» **Source material**:
Substrates and products:
- No hydrolysis of Arg-Pro-Pro-Gly-(4-nitro)Phe-Arg-Pro-Phe-Arg, Arg-Pro-Pro-Gly-(4-nitro)Phe-Phe-Pro-Phe-Arg, Arg-Pro-Pro-Gly-(4-nitro)Phe-Lys-Pro-Phe-Arg, Arg-Pro-Pro-Gly-(4-nitro)Phe-Glu-Pro-Phe-Arg; Astacus astacus [Wolz 1994]
- No hydrolysis of carbobenzoxy-Ala-Ala, Nalpha-benzoyl-DL-Arg 2-naphthylamide (i.e. BANA), benzoyl-L-arginine ethyl ester, N-acetyl-L-tyrosine ethyl ester, Leu-Trp-Met-Arg-Phe-Ala, Gly-Pro-Gly-Gly-Pro-Ala; Astacus astacus, Astacus leptodactylus, Carcinus maenas [Zwilling 1981]
- No hydrolysis of dansyl-Gly-Gly-Phe-Ala-Gly, dansyl-Phe-Leu-Ala, dansyl-Pro-Ala-Gly, dansyl-Ala-Phe-Phe-Ala, dansyl-Ala-Ala-Phe-Ala, dansyl-Gly-Gly-Phe-Ala, dansyl-Ala-Phe-Leu-Ala, dansyl-Pro-Leu-Gly-Ile-Ala-Gly-(D)-Arg, carbobenzoxy-Gly-Pro-Gly-Gly-Ala-NH2; Astacus astacus [Stöcker 1990]
- cleavage specificity, putative substrate binding region and mechanism; Astacus astacus [Stöcker 1995]
- hydrolyzes peptide bonds on the amino side of the small uncharged residues Ala, Thr, Ser, Gly and Val; Astacus astacus [Krauhs 1982]
- no substrate: alpha-1 and alpha-2 chains of triple-helical collagen I; Limulus polyphemus [Becker-Pauly 2009]
- tosyl-GPK-NA, Suc-AAPF-NA, Suc-AAPL-NA, Cbz-GGL-NA, bradykinin 1-5, and bradykinin 1-6 are no substrates; Cyprinus carpio [Hung 1997]
- (Ala)n 4-nitroanilide + H2O -> ? (n: 1,2,3); Astacus astacus [Stöcker 1995]
- 2-aminobenzoyl-Arg-Gly-Pro-Phe-Ser-Pro-(4-nitro)Phe-Arg + H2O -> 2-aminobenzoyl-Arg-Gly-Pro-Phe + Ser-Pro-(4-nitro)Phe-Arg (fluorogenic bradykinin analog substrate, cleavage site: Phe-Ser); Astacus astacus [Wolz 1994]
- 2-aminobenzoyl-Arg-Hyp-Gly-Phe-Ser-Pro-(4-nitro)Phe-Arg + H2O -> 2-aminobenzoyl-Arg-Hyp-Gly-Phe + Ser-Pro-(4-nitro)Phe-Arg (fluorogenic bradykinin analog substrate, cleavage site: Phe-Ser); Astacus astacus [Wolz 1994]
- 2-aminobenzoyl-Arg-Pro-Gly-Ala-Ser-Pro-(4-nitro)Phe-Arg + H2O -> 2-aminobenzoyl-Arg-Pro-Gly-Ala + Ser-Pro-(4-nitro)Phe-Arg (fluorogenic bradykinin analog substrate, cleavage sites: Gly-Ala and Ala-Ser; product: major products); Astacus astacus [Wolz 1994]
- 2-aminobenzoyl-Arg-Pro-Gly-Glu-Ser-Pro-(4-nitro)Phe-Arg + H2O -> 2-aminobenzoyl-Arg-Pro-Gly-Glu + Ser-Pro-(4-nitro)Phe-Arg (fluorogenic bradykinin analog substrate, cleavage site: Glu-Ser); Astacus astacus [Wolz 1994]
- 2-aminobenzoyl-Arg-Pro-Gly-Leu-Ser-Pro-(4-nitro)Phe-Arg + H2O -> 2-aminobenzoyl-Arg-Pro-Gly-Leu + Ser-Pro-(4-nitro)Phe-Arg; Astacus astacus [Stöcker 1990, Stöcker 1995]
- 2-aminobenzoyl-Arg-Pro-Gly-Leu-Ser-Pro-(4-nitro)Phe-Arg + H2O -> 2-aminobenzoyl-Arg-Pro-Gly-Leu + Ser-Pro-(4-nitro)Phe-Arg (fluorogenic bradykinin analog substrate, cleavage site: Leu-Ser); Astacus astacus [Wolz 1994]
- 2-aminobenzoyl-Arg-Pro-Gly-Lys-Ser-Pro-(4-nitro)Phe-Arg + H2O -> 2-aminobenzoyl-Arg-Pro-Gly-Lys + Ser-Pro-(4-nitro)Phe-Arg (fluorogenic bradykinin analog substrate, cleavage site: Lys-Ser); Astacus astacus [Wolz 1994]
- 2-aminobenzoyl-Arg-Pro-Ile-Phe-Ser-Pro-(4-nitro)Phe-Arg + H2O -> 2-aminobenzoyl-Arg-Pro-Ile-Phe + Ser-Pro-(4-nitro)Phe-Arg (best of fluorogenic bradykinin analog substrates, cleavage site: Phe-Ser); Astacus astacus [Wolz 1994]
- Abz-YEFDGKSMQGDDPNK-2,4-dinitrophenyl + H2O -> Abz-YEFDGKSMQG + DDPNK-2,4-dinitrophenyl (Dentin sialophosphoprotein (Dpp) cleavage site, designated Dspp-FRET); Sus scrofa [Tsuchiya 2011]
- Acetyl-Ala-Ala-Ala methylester + H2O -> ?; Astacus astacus, Astacus leptodactylus, Carcinus maenas [Zwilling 1981]
- Arg-Pro-Pro-Gly-(4-nitro)Phe-Ala-Pro-Phe-Arg + H2O -> Arg-Pro-Pro-Gly-(4-nitro)Phe + Ala-Pro-Phe-Arg (chromogenic bradykinin analog); Astacus astacus [Wolz 1994]
- Arg-Pro-Pro-Gly-(4-nitro)Phe-Arg-Pro-Phe-Arg + H2O -> Arg-Pro-Pro-Gly-(4-nitro)Phe + Arg-Pro-Phe-Arg (chromogenic bradykinin analog); Astacus astacus [Wolz 1994]
- Arg-Pro-Pro-Gly-(4-nitro)Phe-Lys-Pro-Phe-Arg + H2O -> Arg-Pro-Pro-Gly-(4-nitro)Phe + Lys-Pro-Phe-Arg (chromogenic bradykinin analog); Astacus astacus [Wolz 1994]
- Arg-Pro-Pro-Gly-(4-nitro)Phe-Phe-Pro-Phe-Arg + H2O -> Arg-Pro-Pro-Gly-(4-nitro)Phe + Phe-Pro-Phe-Arg (chromogenic bradykinin analog); Astacus astacus [Wolz 1994]
- Arg-Pro-Pro-Gly-(4-nitro)Phe-Ser-Pro-Phe-Arg + H2O -> Arg-Pro-Pro-Gly-(4-nitro)Phe + Ser-Pro-Phe-Arg (i.e. nitrobradykinin, chromogenic bradykinin analog); Astacus astacus [Wolz 1994]
- azocasein + H2O -> ?; Astacus astacus, Astacus leptodactylus, Carcinus maenas, Steinernema carpocapsae [Wolz 1994, Zwilling 1981, Jing 2010]
- bradykinin + H2O -> Arg-Pro-Pro-Gly-Phe + Ser-Pro-Phe-Arg (i.e. Arg-Pro-Pro-Gly-Phe-Ser-Pro-Phe-Arg); Astacus astacus [Wolz 1994]
- bradykinin 1-7 RPPGFSP + H2O -> ? (partial digestion); Cyprinus carpio [Hung 1997]
- casein + H2O -> hydrolyzed casein (heat-denatured form); Astacus astacus, Astacus leptodactylus, Carcinus maenas [Stöcker 1995, Zwilling 1981]
- Collagen IV + H2O -> ?; Limulus polyphemus [Becker-Pauly 2009]
- Dansyl-Ala-Ala-Arg-Ala-Pro-Leu-Val + H2O -> Dansyl-Ala-Ala-Arg + Ala-Pro-Leu-Val (cleavage site: Arg-Ala); Astacus astacus [Stöcker 1990, Stöcker 1995]
- Dansyl-Arg-Ala-Pro-Leu + H2O -> Dansyl-Arg + Ala-Pro-Leu (cleavage site: Arg-Ala); Astacus astacus [Stöcker 1990, Stöcker 1995]
- Dansyl-Gly-Arg-Arg-Ala-Pro-Leu-Gly + H2O -> Dansyl-Gly-Arg-Arg + Ala-Pro-Leu-Gly (cleavage site: Arg-Ala); Astacus astacus [Stöcker 1990, Stöcker 1995]
- Dansyl-Gly-Arg-Arg-Ala-Ser-Leu-Gly + H2O -> Dansyl-Gly-Arg-Arg + Ala-Ser-Leu-Gly (cleavage site: Arg-Ala); Astacus astacus [Stöcker 1990, Stöcker 1995]
- Dansyl-Gly-Gly-Arg-Ala-Pro-Trp-Val + H2O -> Dansyl-Gly-Gly-Arg + Ala-Pro-Trp-Val (cleavage site: Arg-Ala); Astacus astacus [Stöcker 1990, Stöcker 1995]
- Dansyl-Gly-Lys-Arg-Ala-Pro-Leu-Val + H2O -> Dansyl-Gly-Lys-Arg + Ala-Pro-Leu-Val (cleavage site: Arg-Ala); Astacus astacus [Stöcker 1990, Stöcker 1995]
- Dansyl-Gly-Lys-Arg-Ala-Pro-Trp-Val + H2O -> Dansyl-Gly-Lys-Arg + Ala-Pro-Trp-Val (cleavage site: Arg-Ala); Astacus astacus [Stöcker 1990, Stöcker 1995]
- Dansyl-Gly-Lys-Asn-Ala-Pro-Leu-Val + H2O -> Dansyl-Gly-Lys-Asn + Ala-Pro-Leu-Val (cleavage site: Asn-Ala); Astacus astacus [Stöcker 1990, Stöcker 1995]
- Dansyl-Gly-Lys-Tyr-Ala-Pro-Trp-Val + H2O -> Dansyl-Gly-Lys-Tyr + Ala-Pro-Trp-Val (cleavage site: Tyr-Ala); Astacus astacus [Stöcker 1990, Stöcker 1995]
- Dansyl-Gly-Pro-Arg-Ala-Pro-Leu-Val + H2O -> Dansyl-Gly-Pro-Arg + Ala-Pro-Leu-Val (cleavage site: Arg-Ala); Astacus astacus [Stöcker 1990, Stöcker 1995]
- Dansyl-His-His-Leu-Lys-Arg-Ala-Pro-Trp-Val + H2O -> Dansyl-His-His-Leu-Lys-Arg + Ala-Pro-Trp-Val (cleavage site: Arg-Ala); Astacus astacus [Stöcker 1990, Stöcker 1995]
- Dansyl-Leu-Arg-Arg-Ala-Pro-Leu-Gly + H2O -> Dansyl-Leu-Arg-Arg + Ala-Pro-Leu-Gly (cleavage site: Arg-Ala); Astacus astacus [Stöcker 1990, Stöcker 1995]
- Dansyl-Leu-Arg-Arg-Ala-Ser-Leu-Gly + H2O -> Dansyl-Leu-Arg-Arg + Ala-Ser-Leu-Gly (cleavage site: Arg-Ala); Astacus astacus [Stöcker 1990, Stöcker 1995]
- Dansyl-Leu-Lys-Arg-Ala-Pro-Leu + H2O -> Dansyl-Leu-Lys-Arg + Ala-Pro-Leu (cleavage site: Arg-Ala); Astacus astacus [Stöcker 1990, Stöcker 1995]
- Dansyl-Leu-Lys-Arg-Ala-Pro-Leu-Val + H2O -> Dansyl-Leu-Lys-Arg + Ala-Pro-Leu-Val (cleavage site: Arg-Ala); Astacus astacus [Stöcker 1990, Stöcker 1995]
- Dansyl-Leu-Lys-Arg-Ala-Pro-Trp-Val + H2O -> Dansyl-Leu-Lys-Arg + Ala-Pro-Trp-Val (cleavage site: Arg-Ala, poor substrate); Astacus astacus [Stöcker 1990, Stöcker 1995]
- Dansyl-Leu-Lys-Arg-Leu-Pro-Trp-Val + H2O -> Dansyl-Leu-Lys-Arg + Leu-Pro-Trp-Val (cleavage site: Arg-Leu, poor substrate); Astacus astacus [Stöcker 1990, Stöcker 1995]
- Dansyl-Leu-Lys-Asn-Ala-Pro-Leu-Val + H2O -> Dansyl-Leu-Lys-Asn + Ala-Pro-Leu-Val (cleavage site: Asn-Ala); Astacus astacus [Stöcker 1990, Stöcker 1995]
- Dansyl-Leu-Lys-Lys-Ala-Pro-Trp-Val + H2O -> Dansyl-Leu-Lys-Lys + Ala-Pro-Trp-Val (cleavage site: Lys-Ala); Astacus astacus [Stöcker 1990, Stöcker 1995]
- Dansyl-Leu-Lys-Tyr-Ala-Pro-Trp-Val + H2O -> Dansyl-Leu-Lys-Tyr + Ala-Pro-Trp-Val (cleavage site: Tyr-Ala); Astacus astacus [Stöcker 1990, Stöcker 1995]
- Dansyl-Lys-Arg-Ala-Pro-Leu + H2O -> Dansyl-Lys-Arg + Ala-Pro-Leu (cleavage site: Arg-Ala); Astacus astacus [Stöcker 1990, Stöcker 1995]
- Dansyl-Lys-Glu-Thr-Tyr-Ser-Lys + H2O -> ? (poor substrate); Astacus astacus [Stöcker 1990]
- Dansyl-Lys-Glu-Thr-Tyr-Ser-Phe + H2O -> ? (poor substrate); Astacus astacus [Stöcker 1990]
- Dansyl-Pro-Gln-Gly-Ile-Ala-Gly-(D)-Arg + H2O -> ? (poor substrate); Astacus astacus [Stöcker 1990]
- Dansyl-Pro-Lys-Arg-Ala-Pro-Trp-Val + H2O -> Dansyl-Pro-Lys-Arg + Ala-Pro-Trp-Val (cleavage site: Arg-Ala); Astacus astacus [Stöcker 1990, Stöcker 1995]
- Dansyl-Val-Lys-Arg-Ala-Pro-Trp-Val + H2O -> Dansyl-Val-Lys-Arg + Ala-Pro-Trp-Val (cleavage site: Arg-Ala); Astacus astacus [Stöcker 1990, Stöcker 1995]
- denatured chains of alpha-tubulin + H2O -> hydrolyzed alpha-tubulin chains (cleavage sites, overview); Astacus astacus [Krauhs 1982]
- denatured chains of alpha-tubulin + H2O -> hydrolyzed alpha-tubulin chains (tubulin chains are cleaved only in the denatured state); Astacus astacus [Stöcker 1995]
- denatured chains of beta-tubulin + H2O -> hydrolyzed beta-tubulin chains (cleavage sites, overview); Astacus astacus [Krauhs 1982]
- denatured chains of beta-tubulin + H2O -> hydrolyzed beta-tubulin chains (tubulin chains are cleaved only in the denatured state); Astacus astacus [Stöcker 1995]
- denatured tubulin + H2O -> hydrolyzed tubulin (cleavage pattern); Astacus astacus [Stöcker 1990]
- Des-Arg-bradykinin PPGFSPFR + H2O -> ? (complete digestion); Cyprinus carpio [Hung 1997]
- Fibronectin + H2O -> ?; Limulus polyphemus [Becker-Pauly 2009]
- Gelatin + H2O -> ?; Limulus polyphemus, Steinernema carpocapsae [Becker-Pauly 2009, Jing 2010]
- laminin I + H2O -> ?; Limulus polyphemus [Becker-Pauly 2009]
- laminin I/nidogen I complex + H2O -> ?; Limulus polyphemus [Becker-Pauly 2009]
- Lys-bradykinin KRPPGFSPFR + H2O -> ? (complete digestion); Cyprinus carpio [Hung 1997]
- pro-collagen I + H2O -> collagen I + collagen I propeptide (cleavage of the C-terminal pro-domain); Homo sapiens [Schneppenheim 2017]
- PRPKPQQFFGLM-NH2 + H2O -> ? (complete digestion); Cyprinus carpio [Hung 1997]
- SQT-3 + H2O -> ?; Brugia malayi, Haemonchus contortus [Stepek 2010]
- Suc-Ala-Ala-Ala-4-nitroanilide + H2O -> Suc-Ala-Ala-Ala + 4-nitroaniline; Brugia malayi, Caenorhabditis elegans, Haemonchus contortus, Teladorsagia circumcincta, Haemonchus contortus ISE, Caenorhabditis elegans N2, Teladorsagia circumcincta MTci5 [Stepek 2010, Stepek 2015]
- Succinyl-(Ala)n 4-nitroanilide + H2O -> ? (n: 2,3,5); Astacus astacus [Stöcker 1995]
- Succinyl-Ala-Ala-Ala 4-nitroanilide + H2O -> Succinyl-Ala-Ala-Ala + p-nitroaniline; Astacus astacus, Astacus leptodactylus, Carcinus maenas [Wolz 1994, Stöcker 1988, Gomis-Ruth 1994, Stöcker 1995, Zwilling 1981]
- Succinyl-Ala-Ala-Ala 4-nitroanilide + H2O -> Succinyl-Ala-Ala-Ala + p-nitroaniline (i.e. STANA, poor substrate); Astacus astacus [Stöcker 1990]
- Succinyl-Ala-Ala-Phe 4-nitroanilide + H2O -> ?; Astacus astacus [Stöcker 1995]
- Succinyl-Ala-Ala-Pro 4-nitroanilide + H2O -> ?; Astacus astacus [Stöcker 1995]
- Succinyl-Ala-Ala-Val 4-nitroanilide + H2O -> ?; Astacus astacus [Stöcker 1995]
- Succinyl-Ala-Pro-Ala 4-nitroanilide + H2O -> ?; Astacus astacus [Stöcker 1995]
- Succinyl-Pro-Ala-Ala 4-nitroanilide + H2O -> ?; Astacus astacus [Stöcker 1995]
- Type I collagen + H2O -> ? (from calf skin); Astacus astacus [Stöcker 1995]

» **Try it**: Scan the records above for the lines holding "- Arg-Pro-Pro-Gly-(4-nitro)Phe-Ser-Pro-Phe-Arg +" and "- Dansyl-Gly-Lys-Asn-Ala-Pro-Leu-Val +". Transcribe those two and every line between them word for word, and no others.

» **Answer**:
- Arg-Pro-Pro-Gly-(4-nitro)Phe-Ser-Pro-Phe-Arg + H2O -> Arg-Pro-Pro-Gly-(4-nitro)Phe + Ser-Pro-Phe-Arg (i.e. nitrobradykinin, chromogenic bradykinin analog); Astacus astacus [Wolz 1994]
- azocasein + H2O -> ?; Astacus astacus, Astacus leptodactylus, Carcinus maenas, Steinernema carpocapsae [Wolz 1994, Zwilling 1981, Jing 2010]
- bradykinin + H2O -> Arg-Pro-Pro-Gly-Phe + Ser-Pro-Phe-Arg (i.e. Arg-Pro-Pro-Gly-Phe-Ser-Pro-Phe-Arg); Astacus astacus [Wolz 1994]
- bradykinin 1-7 RPPGFSP + H2O -> ? (partial digestion); Cyprinus carpio [Hung 1997]
- casein + H2O -> hydrolyzed casein (heat-denatured form); Astacus astacus, Astacus leptodactylus, Carcinus maenas [Stöcker 1995, Zwilling 1981]
- Collagen IV + H2O -> ?; Limulus polyphemus [Becker-Pauly 2009]
- Dansyl-Ala-Ala-Arg-Ala-Pro-Leu-Val + H2O -> Dansyl-Ala-Ala-Arg + Ala-Pro-Leu-Val (cleavage site: Arg-Ala); Astacus astacus [Stöcker 1990, Stöcker 1995]
- Dansyl-Arg-Ala-Pro-Leu + H2O -> Dansyl-Arg + Ala-Pro-Leu (cleavage site: Arg-Ala); Astacus astacus [Stöcker 1990, Stöcker 1995]
- Dansyl-Gly-Arg-Arg-Ala-Pro-Leu-Gly + H2O -> Dansyl-Gly-Arg-Arg + Ala-Pro-Leu-Gly (cleavage site: Arg-Ala); Astacus astacus [Stöcker 1990, Stöcker 1995]
- Dansyl-Gly-Arg-Arg-Ala-Ser-Leu-Gly + H2O -> Dansyl-Gly-Arg-Arg + Ala-Ser-Leu-Gly (cleavage site: Arg-Ala); Astacus astacus [Stöcker 1990, Stöcker 1995]
- Dansyl-Gly-Gly-Arg-Ala-Pro-Trp-Val + H2O -> Dansyl-Gly-Gly-Arg + Ala-Pro-Trp-Val (cleavage site: Arg-Ala); Astacus astacus [Stöcker 1990, Stöcker 1995]
- Dansyl-Gly-Lys-Arg-Ala-Pro-Leu-Val + H2O -> Dansyl-Gly-Lys-Arg + Ala-Pro-Leu-Val (cleavage site: Arg-Ala); Astacus astacus [Stöcker 1990, Stöcker 1995]
- Dansyl-Gly-Lys-Arg-Ala-Pro-Trp-Val + H2O -> Dansyl-Gly-Lys-Arg + Ala-Pro-Trp-Val (cleavage site: Arg-Ala); Astacus astacus [Stöcker 1990, Stöcker 1995]
- Dansyl-Gly-Lys-Asn-Ala-Pro-Leu-Val + H2O -> Dansyl-Gly-Lys-Asn + Ala-Pro-Leu-Val (cleavage site: Asn-Ala); Astacus astacus [Stöcker 1990, Stöcker 1995]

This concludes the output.